Eleven months ago, my husband and I settled that the current school year (22-23) would for now be our kids last year at their school. Going forward we would homeschool. It was a huge change for us. I stepped out of the workforce, we are relying on God to provide for our gym as my husband is the only breadwinner, and then of course for the kids. Many times I have had the question, "What about socialization?"
But other questions have been more on point:
- curriculum
- co-op or not
- fieldtrips
- schedule (calendar and daily)
So, I'm sharing this, and going to update the tab on my blog with more details.
But first, a general "disclaimer." I live in Texas, which is an amazing state to homeschool in. Texas requires only that students be taught 5 things.
- Reading
- Spelling
- Grammar
- Mathematics
- Good Citizenship, which entails:
- Federal Holidays
- Pledge of Allegiance
- History
- Government
- Math, Christian Light Education
- Language Arts (Grammar, Reading, Spelling, Writing), Common Sense Press
- Bible, no curriculum. As a family reading the Bible chronologically, and doing scripture memory.
- History/Social Studies - NotGrass History - using their 50 states curriculum this year, additionally say the following pledges: Texas Pledge, Pledge to the American Flag, Pledge to the Christina Flag, Pledge to the Bible
- Science - The Good and The Beautiful - various unit studies
- Handwriting - 3rd grader only, Zaner-Bloser
- I found an amazing PK4 packet at kindergartenreadyskills.com. I formerly was a preschool director (licensed) and thought to make everything, but her workbook was chef's kiss!

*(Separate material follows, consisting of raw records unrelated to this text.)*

Thiamine metabolism in Helicobacter pylori (strain J99 / ATCC 700824)
Subsystem of Path2Models BMID000000141479, a genome-scale metabolic model of Helicobacter pylori (strain J99 / ATCC 700824). It holds 9 reactions and 10 genes.
The model assigns no subsystems; reactions are grouped by the KEGG pathway of their KEGG reaction. Arrows are two-way because the pipeline did not curate directions.

- H2O + Thiamine <=> H(+) + 4-amino-5-hydroxymethyl-2-methylpyrimidine + 5-(2-hydroxyethyl)-4-methylthiazole in the intracellular. Thiamin hydrolase (EC 3.5.99.2), encoded by jhp1207.
- H(+) + ADP + 4-amino-2-methyl-5-phosphonatomethylpyrimidine(2-) <=> ATP + 4-amino-5-hydroxymethyl-2-methylpyrimidine in the intracellular. ATP:4-amino-5-hydroxymethyl-2-methylpyrimidine 5-phosphotransferase (EC 2.7.1.49), encoded by jhp0782 or MetaCyc_GJB9_795_MONOMER.
- H(+) + ADP + 4-methyl-5-(2-phosphonatooxyethyl)thiazole(2-) <=> ATP + 5-(2-hydroxyethyl)-4-methylthiazole in the intracellular. ATP:4-methyl-5-(2-hydroxyethyl)-thiazole 2-phosphotransferase (EC 2.7.1.50), encoded by jhp0783 or MetaCyc_GJB9_796_MONOMER.
- L-cysteine zwitterion + [Enzyme]-cysteine <=> L-alanine zwitterion + [Enzyme]-S-sulfanylcysteine in the intracellular. L-cysteine:[ThiI] sulfurtransferase (EC 2.8.1.7), encoded by jhp0206.
- 2-Methyl-4-amino-5-hydroxymethylpyrimidine diphosphate + ADP <=> ATP + 4-amino-2-methyl-5-phosphonatomethylpyrimidine(2-) in the intracellular. ATP:4-amino-2-methyl-5-phosphomethylpyrimidine phosphotransferase (EC 2.7.4.7), encoded by jhp0782 or MetaCyc_GJB9_795_MONOMER.
- H(+) + 2-Methyl-4-amino-5-hydroxymethylpyrimidine diphosphate + 4-methyl-5-(2-phosphonatooxyethyl)thiazole(2-) <=> diphosphate(3-) + thiamine(1+) monophosphate(2-) in the intracellular. 2-methyl-4-amino-5-hydroxymethylpyrimidine-diphosphate:4-methyl-5-(2-phosphoethyl)-thiazole 2-methyl-4-aminopyridine-5-methenyltransferase (EC 2.5.1.3), encoded by jhp0781 or MetaCyc_GJB9_794_MONOMER.
- ATP + thiamine(1+) monophosphate(2-) <=> ADP + Thiamine diphosphate in the intracellular. ATP:thiamin-phosphate phosphotransferase (EC 2.7.4.16), no gene assigned.
- H(+) + pyruvate + D-glyceraldehyde 3-phosphate <=> CO(2) + 1-deoxy-D-xylulose 5-phosphate(2-) in the intracellular. 1-Deoxy-D-xylulose-5-phosphate pyruvate-lyase (carboxylating) (EC 2.2.1.7), encoded by jhp0328 or MetaCyc_GJB9_338_MONOMER.
- 2-(2-carboxy-4-methylthiazol-5-yl)ethyl phosphate <=> (R,Z)- 2-(2-carboxy-4-methylthiazol-5(2H)-ylidene)ethyl phosphate in the intracellular. 2-(2-carboxy-4-methylthiazol-5-yl)ethyl phosphate isomerase (EC 5.3.99.10), no gene assigned.

Genes: jhp1207, jhp0206, jhp0783, MetaCyc_GJB9_796_MONOMER, jhp0782, MetaCyc_GJB9_795_MONOMER, jhp0781, MetaCyc_GJB9_794_MONOMER, jhp0328, MetaCyc_GJB9_338_MONOMER
Tryptophan metabolism in an organism or community that the file does not name
Subsystem of 1496.3066.PATRIC.KEGGprot.bhi (csbl/cdifficile_diet_interactions), a genome-scale metabolic model of an organism or community that the file does not name. It holds 10 reactions and 11 genes.
The model file names no subsystems; reactions are grouped by the subsystem or pathway that their identifiers have in BiGG, VMH, KEGG or MetaCyc.

1. Indole Acetamide Hydrolase, EC 3.5.1.4
   Indole-3-acetamide + H2O => Indoleacetate + NH3  (cytosol)
   Genes: fbt:D770_25305 or lagg:B0E33_10030 or vei:Veis_0353

2. 3-Indoleacetonitrile aminohydrolase, EC 3.5.5.1
   3-Indoleacetonitrile + 2 H2O <=> NH3 + Indoleacetate  (cytosol)
   Genes: lrs:PX52LOC_04805 or cdf:CD630_28420

3. Indole-3-acetaldehyde:NAD+ oxidoreductase, EC 1.2.1.3
   Indoleacetaldehyde + H2O + NAD <=> NADH + 2 H+ + Indoleacetate  (cytosol)
   Genes: cdc:CD196_2070

4. Arylformamidase, EC 3.5.1.9
   N-Formylkynurenine + H2O <=> L-Kynurenine + Formate + H+  (cytosol)
   Genes: pdc:CDIF630_02175

5. Aryl-formylamine amidohydrolase, EC 3.5.1.9
   5-Hydroxy-N-formylkynurenine + H2O <=> 5-Hydroxykynurenine + Formate + H+  (cytosol)
   Genes: pdc:CDIF630_02175

6. N-Formylanthranilate amidohydrolase, EC 3.5.1.9
   Formylanthranilate + H2O <=> Formate + H+ + Anthranilate  (cytosol)
   Genes: pdc:CDIF630_02175

7. 5-Hydroxyindoleacetaldehyde:NAD+ oxidoreductase, EC 1.2.1.3
   5-Hydroxyindoleacetaldehyde + H2O + NAD <=> 5-Hydroxyindoleacetate + NADH + 2 H+  (cytosol)
   Genes: cdc:CD196_2070

8. 2-Aminomuconate Aminohydrolase, EC 3.5.99.5
   o-Aminomuconate + H2O => 4-Oxalocrotonate + NH3  (cytosol)
   Genes: mau:Micau_4936 or sufl:FIL70_14010

9. Hydorogen-peroxide:hydrogen-peroxide oxidoreductase, EC 1.11.1.21, 1.11.1.6
   2 3-Hydroxyanthranilate + 4 O2 => 2 O2- + Cinnavalininate + 2 H2O2 + 2 H+  (cytosol)
   Genes: rsa:RSal33209_0845

10. Acetyl-CoA:aralkylamine N-acetyltransferase, EC 2.3.1.87
   Serotonin + Acetyl-CoA => N-Acetylserotonin + CoA + H+  (cytosol)
   Genes: pprf:DPRO_3122

Genes: fbt:D770_25305, lagg:B0E33_10030, vei:Veis_0353, pdc:CDIF630_02175, lrs:PX52LOC_04805, cdf:CD630_28420, cdc:CD196_2070, mau:Micau_4936, sufl:FIL70_14010, rsa:RSal33209_0845, pprf:DPRO_3122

- It includes: alphabet, letters, tracing, mini-month units on weather, hygiene, etc. But I did switch the order of the letter teaching to a phonetics system
- Bible - daily scripture reading, daily devotion, prayer time (kids also have prayer journals), scripture memory review. Also, for where we are in our daily chronological reading I will find coloring sheets or projects to reinforce the lesson/reading.
- Mathematics - Speed Drills first, then lesson or quiz/test
- Language Arts, 3rd grader does his Handwriting after. Will probably have 5th grader do keyboarding after her LA lesson.
- History & Science
- History:
- Each of the 50 states is 2 days worth of lessons, so we do 2 states a week
- The History curriculum had the option to purchase books that go with each region, I purchased these. While my kids do their journals, I read a chapter a day.
- Science
- As we do unit studies I pick the focus. We started off going over Biblical Sexuality (different vendor) so that my kids could understand male & female as God intended. Now we are using TGATB for our studies. Currently we are going over "Health and the Physical Body." 1 lesson a week, and generally there is a hands on project or task. I will add supplemental reinforcement worksheets to test that the kids focused on the lesson.
- Calendar - review the days of the weeks, months of the year, the order the occur, weather.